- What the task asks -
The reply to the records below should contain exactly the lines from the line with "- 4-hydroxybenzoate + hexaprenyl" through the line with "- 2-polyprenyl-3-methyl-6-methoxy-1,4-benzoquinone +", and nothing besides.

- Data records -
>>>>

One subsystem of Kluyveromyces_marxianus-GEM, a genome-scale metabolic model of Kluyveromyces marxianus: 14 reactions and 11 genes.

- H+ + menaquinone + NADH ⇌ menaquinol + NAD in the mitochondrion. H+[m]+menaquinone[m]+NADH[m]<=>menaquinol[m]+NAD[m] (EC 1.6.5.2), encoded by KLMA_10429 or NDE1 or NDI1. KEGG R02964.
- H+ + NADH + phylloquinone ⇌ NAD + phylloquinol in the mitochondrion. H+[m]+NADH[m]+phylloquinone[m]<=>NAD[m]+phylloquinol[m] (EC 1.6.5.-), encoded by KLMA_10429 or NDE1 or NDI1. KEGG R03816.
- 2-oxoglutarate + L-tyrosine ⇌ 3-(4-hydroxyphenyl)pyruvate + L-glutamate in the cytoplasm. L-tyrosine:2-oxoglutarate aminotransferase (EC 2.6.1.1, 2.6.1.5, 2.6.1.9, 2.6.1.57), encoded by AAT1 or AAT2 or ARO8 or ARO8. KEGG R00734.
- 2-hexaprenyl-6-methoxyphenol + oxygen → 2-hexaprenyl-6-methoxy-1,4-benzoquinone + H2O in the mitochondrion. 2-hexaprenyl-6-methoxyphenol[m]+oxygen[m]=> 2-hexaprenyl-6-methoxy-1,4-benzoquinone[m]+H2O[m] (EC 1.14.13.-), encoded by COQ6. KEGG R04982.
- 2-hexaprenyl-6-methoxy-3-methyl-1,4-benzoquinone + H+ + NADPH + oxygen → 2-hexaprenyl-5-hydroxy-6-methoxy-3-methyl-1,4-benzoquinone + H2O + NADP(+) in the mitochondrion. 2-hexaprenyl-6-methoxy-3-methyl-1,4-benzoquinone[m]+H+[m]+NADPH[m]+oxygen[m]=> 2-hexaprenyl-5-hydroxy-6-methoxy-3-methyl-1,4-benzoquinone[m]+H2O[m]+NADP(+)[m] (EC 1.14.13.-), encoded by COQ7. KEGG R04984.
- 4-hydroxybenzoate + hexaprenyl diphosphate → 3-hexaprenyl-4-hydroxybenzoic acid + diphosphate + 2 H+ in the mitochondrion. 4-hydroxybenzoate[m]+hexaprenyl diphosphate[m]=>3-hexaprenyl-4-hydroxybenzoic acid[m]+diphosphate[m] (EC 2.5.1.-), encoded by COQ2. KEGG R05616.
- 4-hydroxybenzoate + nonaprenyl diphosphate → diphosphate + 2 H+ + nonaprenyl 4-hydroxybenzoate in the mitochondrion. solanesyl-diphosphate:4-hydroxybenzoate nonaprenyltransferase (EC 2.5.1.39), encoded by COQ2. KEGG R07273.
- 4-hydroxybenzoate + all-trans-polyprenyl diphosphate → 4-hydroxy-3-polyprenylbenzoate + diphosphate + 2 H+ in the mitochondrion. 4-hydroxybenzoate[m]+all-trans-polyprenyl diphosphate[m] => 4-hydroxy-3-polyprenylbenzoate[m]+diphosphate[m], encoded by COQ2. KEGG R05000.
- 2-polyprenyl-6-hydroxyphenol + S-adenosyl-L-methionine ⇌ 2-polyprenyl-6-methoxyphenol + H+ + S-adenosyl-L-homocysteine in the mitochondrion. 2-polyprenyl-6-hydroxyphenol[m]+S-adenosyl-L-methionine[m]<=>2-polyprenyl-6-methoxyphenol[m]+S-adenosyl-L-homocysteine[m], encoded by COQ3. KEGG R08769.
- 2-polyprenyl-6-methoxyphenol + oxygen → 2-polyprenyl-6-methoxy-1,4-benzoquinone + H2O in the mitochondrion. 2-polyprenyl-6-methoxyphenol[m]+oxygen[m] => 2-polyprenyl-6-methoxy-1,4-benzoquinone[m]+H2O[m], encoded by COQ6. KEGG R08773.
- 2-polyprenyl-6-methoxy-1,4-benzoquinone + S-adenosyl-L-methionine → 2-polyprenyl-3-methyl-6-methoxy-1,4-benzoquinone + H+ + S-adenosyl-L-homocysteine in the mitochondrion. 2-polyprenyl-6-methoxy-1,4-benzoquinone[m]+S-adenosyl-L-methionine[m] => 2-polyprenyl-3-methyl-6-methoxy-1,4-benzoquinone[m]+S-adenosyl-L-homocysteine[m], encoded by COQ5. KEGG R08774.
- 2-polyprenyl-3-methyl-6-methoxy-1,4-benzoquinone + H+ + NADPH + oxygen → 2-polyprenyl-3-methyl-5-hydroxy-6-methoxy-1,4-benzoquinone + H2O + NADP(+) in the mitochondrion. 2-polyprenyl-3-methyl-6-methoxy-1,4-benzoquinone[m]+H+[m]+NADPH[m]+oxygen[m] => 2-polyprenyl-3-methyl-5-hydroxy-6-methoxy-1,4-benzoquinone[m]+H2O[m]+NADP(+)[m], encoded by COQ7. KEGG R08775.
- 2-polyprenyl-3-methyl-5-hydroxy-6-methoxy-1,4-benzoquinone + S-adenosyl-L-methionine → S-adenosyl-L-homocysteine + ubiquinone-6 in the mitochondrion. 2-polyprenyl-3-methyl-5-hydroxy-6-methoxy-1,4-benzoquinone[m]+S-adenosyl-L-methionine[m] => S-adenosyl-L-homocysteine[m]+ubiquinone-6[m], encoded by COQ3.
- 3-polyprenyl-4,5-dihydroxybenzoate + S-adenosyl-L-methionine → 3-polyprenyl-4-hydroxy-5-methoxybenzoate + H+ + S-adenosyl-L-homocysteine in the mitochondrion. 3-polyprenyl-4,5-dihydroxybenzoate[m]+S-adenosyl-L-methionine[m] => 3-polyprenyl-4-hydroxy-5-methoxybenzoate[m]+S-adenosyl-L-homocysteine[m], encoded by COQ3. KEGG R08771.

Subsystem: Ubiquinone and other terpenoid-quinone biosynthesis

<<<<

- Response to this exercise -
- 4-hydroxybenzoate + hexaprenyl diphosphate → 3-hexaprenyl-4-hydroxybenzoic acid + diphosphate + 2 H+ in the mitochondrion. 4-hydroxybenzoate[m]+hexaprenyl diphosphate[m]=>3-hexaprenyl-4-hydroxybenzoic acid[m]+diphosphate[m] (EC 2.5.1.-), encoded by COQ2. KEGG R05616.
- 4-hydroxybenzoate + nonaprenyl diphosphate → diphosphate + 2 H+ + nonaprenyl 4-hydroxybenzoate in the mitochondrion. solanesyl-diphosphate:4-hydroxybenzoate nonaprenyltransferase (EC 2.5.1.39), encoded by COQ2. KEGG R07273.
- 4-hydroxybenzoate + all-trans-polyprenyl diphosphate → 4-hydroxy-3-polyprenylbenzoate + diphosphate + 2 H+ in the mitochondrion. 4-hydroxybenzoate[m]+all-trans-polyprenyl diphosphate[m] => 4-hydroxy-3-polyprenylbenzoate[m]+diphosphate[m], encoded by COQ2. KEGG R05000.
- 2-polyprenyl-6-hydroxyphenol + S-adenosyl-L-methionine ⇌ 2-polyprenyl-6-methoxyphenol + H+ + S-adenosyl-L-homocysteine in the mitochondrion. 2-polyprenyl-6-hydroxyphenol[m]+S-adenosyl-L-methionine[m]<=>2-polyprenyl-6-methoxyphenol[m]+S-adenosyl-L-homocysteine[m], encoded by COQ3. KEGG R08769.
- 2-polyprenyl-6-methoxyphenol + oxygen → 2-polyprenyl-6-methoxy-1,4-benzoquinone + H2O in the mitochondrion. 2-polyprenyl-6-methoxyphenol[m]+oxygen[m] => 2-polyprenyl-6-methoxy-1,4-benzoquinone[m]+H2O[m], encoded by COQ6. KEGG R08773.
- 2-polyprenyl-6-methoxy-1,4-benzoquinone + S-adenosyl-L-methionine → 2-polyprenyl-3-methyl-6-methoxy-1,4-benzoquinone + H+ + S-adenosyl-L-homocysteine in the mitochondrion. 2-polyprenyl-6-methoxy-1,4-benzoquinone[m]+S-adenosyl-L-methionine[m] => 2-polyprenyl-3-methyl-6-methoxy-1,4-benzoquinone[m]+S-adenosyl-L-homocysteine[m], encoded by COQ5. KEGG R08774.
- 2-polyprenyl-3-methyl-6-methoxy-1,4-benzoquinone + H+ + NADPH + oxygen → 2-polyprenyl-3-methyl-5-hydroxy-6-methoxy-1,4-benzoquinone + H2O + NADP(+) in the mitochondrion. 2-polyprenyl-3-methyl-6-methoxy-1,4-benzoquinone[m]+H+[m]+NADPH[m]+oxygen[m] => 2-polyprenyl-3-methyl-5-hydroxy-6-methoxy-1,4-benzoquinone[m]+H2O[m]+NADP(+)[m], encoded by COQ7. KEGG R08775.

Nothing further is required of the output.